Transcribe the records exactly from the line with "Caption: valuable information" to the end, both included.

[Stored items from a collection]
<<<<
Paper: PMC8239176
Source: Rummagene, which extracts columns of genes from supplementary tables. Genes are given as human symbols even where the study used another organism, and not in the table's order.

Column: Table_1.XLSX-Sheet2-Unnamed_1
Caption: valuable information about which factors play a role in neuronal mRNA transport (Figure 1A, **Supplementary Table 1**)  Click here for additional data file
Genes (14): FMR1 KLC1 TARDBP STAU2 FXR1 STAU1 APC FXR2 SFPQ NXF2 KIFAP3 ZBP1 SSB KLC2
>>>>
◆ Answer section
Caption: valuable information about which factors play a role in neuronal mRNA transport (Figure 1A, **Supplementary Table 1**)  Click here for additional data file
Genes (14): FMR1 KLC1 TARDBP STAU2 FXR1 STAU1 APC FXR2 SFPQ NXF2 KIFAP3 ZBP1 SSB KLC2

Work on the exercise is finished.